Deploying in multiple classrooms: Each classroom gets one BOX-3 unit. The Google Script URL can point to a shared school spreadsheet with multiple sheets — one per classroom. Each device sends data to its own sheet tab.
Different email recipients: Each device can have different AUTHOR_EMAIL and RECIPIENT_EMAIL values. Classroom 1 emails one teacher, Classroom 2 emails another.
Future integration: The Google Sheets database can feed into monthly attendance summary reports, automated absentee alerts, annual attendance percentage calculations, and CSV exports for the school management system — all without touching the ESP32 at all.
Future Enhancements
3D Printed Wall Enclosure As mentioned earlier, a custom enclosure was designed for this project. The plan is a wall-mountable box that houses the ESP32-S3 BOX-3, RFID module, and cable management in a clean, professional form factor that looks like it belongs in a school classroom. The 3D printer repair is underway and this will be the first upgrade once it is operational.

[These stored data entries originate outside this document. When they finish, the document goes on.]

Organism: Homo sapiens
Source: GeneSigDB
Tissue: Thyroid
Study organism: Human
Platform: affy_U133A
Source paper: PMID 15277230, Table31

Genes (10):
FOXG1 ENC1 SORBS1 NTM CDSN PPP1R1A ST8SIA5 GREM2 NRXN3 ADAM23

Signature: Thyroid_Morrison04_11genes
Table 3. Eleven Transcripts Represented in Predictor Model with Highest Degree of Accuracy and Least Number of Genes Used in Model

WhatsApp Notifications Instead of only email, outpass and attendance alerts can be sent via WhatsApp using the Twilio API or WhatsApp Business API — reaching parents on the platform they actually check.

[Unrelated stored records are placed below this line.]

Organism: Homo sapiens
Source: ChEA3 tissue library, hematopoietic
Content: genes co-expressed with the factor in samples of this tissue

Co-expressed genes (300):
ELK2AP IGLV3-4 AC004870.5 IGLCOR22-2 RP11-677O4.4 MAPKAPK5P1 HNRNPABP1 PCMTD1P1 CNOT7P2 OR4F16 OR4F29 SNX18P14 KCNK16 CTB-60B18.22 CTC1 ACTR3BP3 RP11-702C7.2 OPN1MW3 RAC1P9 HINT3 CYP2G2P ASS1P5 AC064850.4 RP11-451H23.2 IFNL4
MEIOSIN EXOC7P1 RPL12P23 RP11-707M1.1 HES7 RP4-799P18.5 RPL12P34 AC073150.6 DUX4L45 SNRPGP2 PGLYRP2 RP11-500M8.6 RP13-582O9.6 CTB-54O9.9 ARL6IP1P2 CEACAM18 NEFHP1 RP11-748H22.1 TUBA3C CTC-534B23.1 OR51A5P ALOX12P1 RP11-69H7.2 ZNF280A ZNF324B
RNASEH1P1 LA16C-60G3.7 KLHL25 SFTPC RTL3 RP5-874C20.7 CFAP157 KLF14 GFY SLC16A11 HMGB4 EMX2 TAGLN2P1 NTMT2 TMEM107 AC024067.1 RP5-875O13.6 ZNF75A RP11-9E13.4 GATA5 NF1P8 ANHX SLC25A48 PES1P1 CACNA1E
UBTFL9 SOWAHB GBP1P1 FOXD4L4 OXCT2 PPM1N CACNG7 BATF2 HBZP1 RP11-320A16.1 RP11-438L7.3 RPS3AP46 KLHL4 H2AC25 LMO3 ST13P2 FGF18 PCMTD1P2 SAMD13 ABC13-47488600E17.1 HMGN1P14 H3C9P AADACL3 TMC5 PCDHA11
RBP3 ADAMTS18 GRIA4 CACNA1I UBTFL11 AC091493.1 CTC-559E9.12 CELF5 FARSBP1 RP11-436M15.1 RP4-539M6.18 ROR1 RPL3P8 DPP9 AC010086.1 CFAP99 ADRB1 EFR3B AC006014.7 GM2AP2 QRFP SCUBE1 MDGA2 GCM1 SEC63P2
SCAND3 SLC22A8 F8A2 ZNF66 PNKDP1 CT62 RGS7BP DSCAML1 RP11-328P23.3 RPL13P6 BAIAP3 SDC3 CAMKV TBC1D9 TFAP2C RP11-536P16.5 SIAE DNAAF19 ARHGAP44 AP004290.1 CNR1 HTATSF1P1 BRAT1 ST13P18 IL1RAPL1
TAS1R3 SEMA4G LHX8 ENPP1 RP11-815I9.3 AC004556.1 PAK5 MTHFD2P1 CELF4 ADAM20P3 RPSAP39 ASS1P12 NXF2B CALB2 COL9A3 PCDHB10 NOVA1 MMP23B MAPKBP1 EXTL1 CSKMT RP11-528A10.1 GLI1 COL5A3 BRSK2
DPP6 CNKSR2 API5P1 GPR35 HOXC9 FLRT1 SLC7A3 MTCO3P39 ASPNAT POU2F3 LRRC4B EPOP OPRK1 PCNX2 RP11-43P5.1 RP11-540D14.8 PCDH17 GPR85 POM121L9P AJM1 SNRNP70 CDKL1 NKAIN1 RP11-756P10.3 KB-1683C8.1
SLC35G6 DNAJB12 RBFOX1 NIFKP4 RP11-93O17.2 CHEK2P2 PPIL6 COL2A1 KYNUP3 SLC6A10P TP53I13 ASH2LP1 PFAS OR51G2 USF1 RP11-81M19.1 ZNF578 RYR1 ARHGAP39 SFI1 ATP8A2 YAP1P1 ZDHHC11B CLPTM1 WDR74
NOP56 SORCS2 PSG2 C12orf57 FAM110D SOX21 CELSR1 NACAD BCDIN3D SNHG32 CERS1 MARCKSL1 DLL4 ZNF831 KLLN FGFR3 RCC1 RAB12 ELAVL3 RP11-451G4.2 KRTAP5-4 GNG13 TIMM50 KNCN LRRC37A
MYOG PCSK9 TMEM253 AC104057.1 C2CD4C RP11-483E23.2 GGA2 PNRC2P1 SOX2 OTX2 RIMS4 XXBAC-BPG248L24.10 B4GALNT4 TRIM72 DUSP9 TLE5 KLHL14 ACTN2 EEF1A2 PDGFA PALM3 TBC1D28 VENTXP3 ZNF688 FBXO10
HPR RPS2P45 BLTP3A BMF EIF4A1 ANO7L1 GOLGA2P7 PHB2 KREMEN2 GAPDHP51 JMJD7-PLA2G4B MTA1 ID3 EIF1P3 LAMA5 HIP1R GBX1 FCRLB KIF1A RP11-216L13.21 SPINDOC SOX14 NALF2 NOP53 WNT3

Transcription factor: SOX8 (SRY-box transcription factor 8)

BLE-Based RFID Card Enrollment Currently, adding a new student requires editing the code and re-uploading. A future version will include a card enrollment screen on the device itself — tap an unregistered card, enter student details via a soft keyboard on the touchscreen, and the card is registered instantly without touching a computer.
Daily Summary Email to Principal At the end of every school day, the system can automatically send a summary email to the principal with total present/absent/outpass counts across all classrooms.
Biometric Backup An R307 or AS608 fingerprint sensor can be added alongside the RFID module as a backup identification method for students who forget or lose their cards.
Classroom Nameplate Display A small OLED display mounted outside the classroom door can show the current period, subject, and teacher name — updated automatically by the same ESP32 device inside.
Automatic Light Scheduling Instead of manual relay control, the relay module can be programmed with a schedule — lights turn on at 8 AM, off at 1 PM for lunch, on again at 1:30 PM, off at 5 PM — automatically, without any teacher interaction.
Video Demonstration
Conclusion
Smart School System V5 started as a frustration — years of watching time, effort, and accuracy get lost to manual classroom processes that have not changed in decades.
It became a hardware project that proves how much a single well-designed embedded device can do. One ESP32-S3 BOX-3, four modules, a roll of thermal paper, and a set of RFID cards — and an entire classroom runs itself.
Attendance is automatic. Outpasses are verified and tracked. Parents are notified instantly. Lights are controlled from the teacher's fingertip. The administration has live data on a screen. And the teacher gets back the 15 minutes every morning that used to be lost to a paper register.
This is not a concept or a simulation. Every feature in this project is built, tested, and working. The RFID scans. The printer prints. The emails send. The Google Sheet updates. The relays click.
One tap. Every classroom. Every school.